### ABOUT THIS EXERCISE
Look through the data below and extract, unchanged, the lines from the one that contains "rxn06438: Glycine:tRNA(Gly) ligase" to the one that contains "rxn06439: L-Histidine:tRNA(His) ligase", both included.

Collection entries:

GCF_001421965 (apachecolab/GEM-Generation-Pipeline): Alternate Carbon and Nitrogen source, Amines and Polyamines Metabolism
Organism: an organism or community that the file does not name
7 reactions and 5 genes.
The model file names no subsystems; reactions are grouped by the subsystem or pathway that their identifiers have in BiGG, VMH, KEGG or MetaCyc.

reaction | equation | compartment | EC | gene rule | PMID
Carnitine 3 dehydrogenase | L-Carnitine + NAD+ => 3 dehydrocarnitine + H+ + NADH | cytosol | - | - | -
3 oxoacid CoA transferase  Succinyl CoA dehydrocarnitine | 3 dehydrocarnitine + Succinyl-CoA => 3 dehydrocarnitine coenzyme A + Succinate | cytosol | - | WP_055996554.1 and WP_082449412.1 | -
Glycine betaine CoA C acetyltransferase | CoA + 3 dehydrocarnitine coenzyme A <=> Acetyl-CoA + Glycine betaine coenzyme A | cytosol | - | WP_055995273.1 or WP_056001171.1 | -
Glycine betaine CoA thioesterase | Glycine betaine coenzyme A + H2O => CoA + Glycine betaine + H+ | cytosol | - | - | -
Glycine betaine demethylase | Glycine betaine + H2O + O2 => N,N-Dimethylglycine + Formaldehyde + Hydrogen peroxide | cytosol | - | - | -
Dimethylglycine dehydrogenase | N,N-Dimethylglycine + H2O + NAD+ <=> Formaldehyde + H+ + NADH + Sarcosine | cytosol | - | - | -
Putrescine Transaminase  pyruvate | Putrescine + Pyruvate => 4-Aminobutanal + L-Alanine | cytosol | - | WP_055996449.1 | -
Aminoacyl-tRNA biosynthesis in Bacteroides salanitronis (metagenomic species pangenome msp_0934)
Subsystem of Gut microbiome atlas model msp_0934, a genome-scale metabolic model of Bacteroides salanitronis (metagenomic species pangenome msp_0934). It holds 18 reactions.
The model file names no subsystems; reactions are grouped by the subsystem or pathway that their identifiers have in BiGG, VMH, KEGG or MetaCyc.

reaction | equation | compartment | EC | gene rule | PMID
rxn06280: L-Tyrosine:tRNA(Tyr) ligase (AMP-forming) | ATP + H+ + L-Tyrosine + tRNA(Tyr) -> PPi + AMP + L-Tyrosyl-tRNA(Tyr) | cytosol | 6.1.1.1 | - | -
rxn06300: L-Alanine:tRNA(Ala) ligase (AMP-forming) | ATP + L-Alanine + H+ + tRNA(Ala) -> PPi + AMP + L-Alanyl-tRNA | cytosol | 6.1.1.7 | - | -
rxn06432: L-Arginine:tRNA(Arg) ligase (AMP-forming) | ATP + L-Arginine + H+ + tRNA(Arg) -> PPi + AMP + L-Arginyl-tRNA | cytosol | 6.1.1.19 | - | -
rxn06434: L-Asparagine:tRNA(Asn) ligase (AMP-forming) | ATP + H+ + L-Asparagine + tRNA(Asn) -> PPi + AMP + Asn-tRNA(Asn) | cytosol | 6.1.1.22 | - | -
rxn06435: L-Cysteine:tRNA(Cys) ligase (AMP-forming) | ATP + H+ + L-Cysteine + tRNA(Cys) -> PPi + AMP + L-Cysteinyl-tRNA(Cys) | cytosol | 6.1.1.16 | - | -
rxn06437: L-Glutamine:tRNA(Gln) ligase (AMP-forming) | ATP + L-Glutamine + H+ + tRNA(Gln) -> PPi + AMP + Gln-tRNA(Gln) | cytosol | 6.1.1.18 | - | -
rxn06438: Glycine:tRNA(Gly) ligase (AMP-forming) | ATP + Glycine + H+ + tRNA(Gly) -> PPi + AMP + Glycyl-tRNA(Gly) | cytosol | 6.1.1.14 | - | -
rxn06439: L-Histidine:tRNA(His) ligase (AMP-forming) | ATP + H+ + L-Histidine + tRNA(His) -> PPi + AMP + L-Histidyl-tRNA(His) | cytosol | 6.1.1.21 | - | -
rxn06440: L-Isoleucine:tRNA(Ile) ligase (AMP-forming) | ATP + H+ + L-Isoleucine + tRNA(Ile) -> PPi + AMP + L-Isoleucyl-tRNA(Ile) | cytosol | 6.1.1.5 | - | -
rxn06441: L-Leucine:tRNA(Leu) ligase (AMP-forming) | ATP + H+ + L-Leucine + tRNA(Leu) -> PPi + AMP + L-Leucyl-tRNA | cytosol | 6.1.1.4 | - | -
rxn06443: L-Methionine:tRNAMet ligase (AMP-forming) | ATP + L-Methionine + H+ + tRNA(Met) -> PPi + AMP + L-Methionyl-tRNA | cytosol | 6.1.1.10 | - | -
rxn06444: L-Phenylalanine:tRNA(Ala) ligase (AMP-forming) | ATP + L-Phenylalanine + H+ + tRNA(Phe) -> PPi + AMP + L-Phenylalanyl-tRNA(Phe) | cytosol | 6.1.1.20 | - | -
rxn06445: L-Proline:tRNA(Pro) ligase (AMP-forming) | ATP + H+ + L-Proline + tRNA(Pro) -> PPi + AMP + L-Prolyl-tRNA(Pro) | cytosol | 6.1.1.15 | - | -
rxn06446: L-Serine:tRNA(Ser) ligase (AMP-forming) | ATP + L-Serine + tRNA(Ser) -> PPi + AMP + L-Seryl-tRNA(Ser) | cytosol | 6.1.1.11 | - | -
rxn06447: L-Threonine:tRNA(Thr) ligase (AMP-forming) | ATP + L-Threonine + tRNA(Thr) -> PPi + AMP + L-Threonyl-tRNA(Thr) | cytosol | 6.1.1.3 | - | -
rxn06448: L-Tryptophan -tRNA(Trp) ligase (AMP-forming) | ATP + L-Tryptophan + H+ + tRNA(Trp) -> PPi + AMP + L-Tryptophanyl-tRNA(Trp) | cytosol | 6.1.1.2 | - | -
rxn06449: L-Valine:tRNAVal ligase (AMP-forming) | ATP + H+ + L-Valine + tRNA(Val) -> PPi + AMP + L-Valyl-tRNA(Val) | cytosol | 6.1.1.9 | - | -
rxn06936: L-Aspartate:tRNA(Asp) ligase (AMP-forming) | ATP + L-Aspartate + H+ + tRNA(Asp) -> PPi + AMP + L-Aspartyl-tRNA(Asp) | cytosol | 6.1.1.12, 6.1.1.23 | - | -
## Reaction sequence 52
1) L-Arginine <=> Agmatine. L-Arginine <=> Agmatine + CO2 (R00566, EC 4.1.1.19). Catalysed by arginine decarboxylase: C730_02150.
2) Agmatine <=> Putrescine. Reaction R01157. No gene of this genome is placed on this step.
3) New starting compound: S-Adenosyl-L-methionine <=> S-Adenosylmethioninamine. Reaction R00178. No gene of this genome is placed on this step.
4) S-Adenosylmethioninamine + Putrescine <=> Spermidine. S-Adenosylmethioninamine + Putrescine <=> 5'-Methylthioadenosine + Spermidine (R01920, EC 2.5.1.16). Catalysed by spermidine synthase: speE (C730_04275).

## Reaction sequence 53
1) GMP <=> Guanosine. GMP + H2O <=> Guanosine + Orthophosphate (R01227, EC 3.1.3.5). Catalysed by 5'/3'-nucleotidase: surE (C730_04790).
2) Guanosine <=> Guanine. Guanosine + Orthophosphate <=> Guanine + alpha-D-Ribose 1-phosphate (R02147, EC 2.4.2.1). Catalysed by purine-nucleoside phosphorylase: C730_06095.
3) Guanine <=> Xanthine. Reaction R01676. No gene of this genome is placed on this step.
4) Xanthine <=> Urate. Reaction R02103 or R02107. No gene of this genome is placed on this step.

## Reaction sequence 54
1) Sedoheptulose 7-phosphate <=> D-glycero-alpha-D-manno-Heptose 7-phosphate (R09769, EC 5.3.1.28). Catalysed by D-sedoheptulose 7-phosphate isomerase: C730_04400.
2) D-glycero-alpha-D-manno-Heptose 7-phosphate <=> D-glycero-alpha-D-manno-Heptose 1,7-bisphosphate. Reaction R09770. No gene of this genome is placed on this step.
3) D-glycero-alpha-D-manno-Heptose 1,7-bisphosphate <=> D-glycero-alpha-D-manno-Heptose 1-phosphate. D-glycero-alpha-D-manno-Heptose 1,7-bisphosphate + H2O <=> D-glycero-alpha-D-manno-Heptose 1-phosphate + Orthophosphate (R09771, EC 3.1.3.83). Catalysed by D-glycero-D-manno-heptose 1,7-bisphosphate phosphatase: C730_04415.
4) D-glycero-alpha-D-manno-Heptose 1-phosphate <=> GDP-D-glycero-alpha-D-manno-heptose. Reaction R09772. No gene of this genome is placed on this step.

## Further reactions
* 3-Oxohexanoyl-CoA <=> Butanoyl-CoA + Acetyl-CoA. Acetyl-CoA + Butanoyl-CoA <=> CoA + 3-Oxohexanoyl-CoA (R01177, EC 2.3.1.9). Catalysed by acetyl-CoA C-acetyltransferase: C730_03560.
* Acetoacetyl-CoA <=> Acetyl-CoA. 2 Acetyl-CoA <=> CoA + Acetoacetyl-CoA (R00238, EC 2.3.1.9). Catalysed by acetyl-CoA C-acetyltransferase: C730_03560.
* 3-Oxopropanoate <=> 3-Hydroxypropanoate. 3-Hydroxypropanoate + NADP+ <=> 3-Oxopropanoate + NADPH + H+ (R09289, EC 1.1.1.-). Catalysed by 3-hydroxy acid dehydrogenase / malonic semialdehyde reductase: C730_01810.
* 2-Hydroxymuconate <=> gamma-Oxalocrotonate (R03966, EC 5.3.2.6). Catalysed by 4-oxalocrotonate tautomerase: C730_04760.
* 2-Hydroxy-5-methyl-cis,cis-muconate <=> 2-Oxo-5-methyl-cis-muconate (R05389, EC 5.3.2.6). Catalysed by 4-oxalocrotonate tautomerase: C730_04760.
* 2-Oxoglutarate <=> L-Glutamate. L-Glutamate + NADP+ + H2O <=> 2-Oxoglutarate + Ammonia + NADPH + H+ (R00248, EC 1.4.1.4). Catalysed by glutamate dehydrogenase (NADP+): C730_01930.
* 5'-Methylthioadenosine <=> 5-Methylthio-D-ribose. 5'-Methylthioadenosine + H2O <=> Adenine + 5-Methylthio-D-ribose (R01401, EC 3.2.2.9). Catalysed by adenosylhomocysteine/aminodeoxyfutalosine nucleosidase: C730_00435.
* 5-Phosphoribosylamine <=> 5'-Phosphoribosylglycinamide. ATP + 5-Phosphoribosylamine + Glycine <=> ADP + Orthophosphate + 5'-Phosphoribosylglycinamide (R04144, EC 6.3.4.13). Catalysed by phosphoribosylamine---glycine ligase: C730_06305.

### RESULT BELOW
rxn06438: Glycine:tRNA(Gly) ligase (AMP-forming) | ATP + Glycine + H+ + tRNA(Gly) -> PPi + AMP + Glycyl-tRNA(Gly) | cytosol | 6.1.1.14 | - | -
rxn06439: L-Histidine:tRNA(His) ligase (AMP-forming) | ATP + H+ + L-Histidine + tRNA(His) -> PPi + AMP + L-Histidyl-tRNA(His) | cytosol | 6.1.1.21 | - | -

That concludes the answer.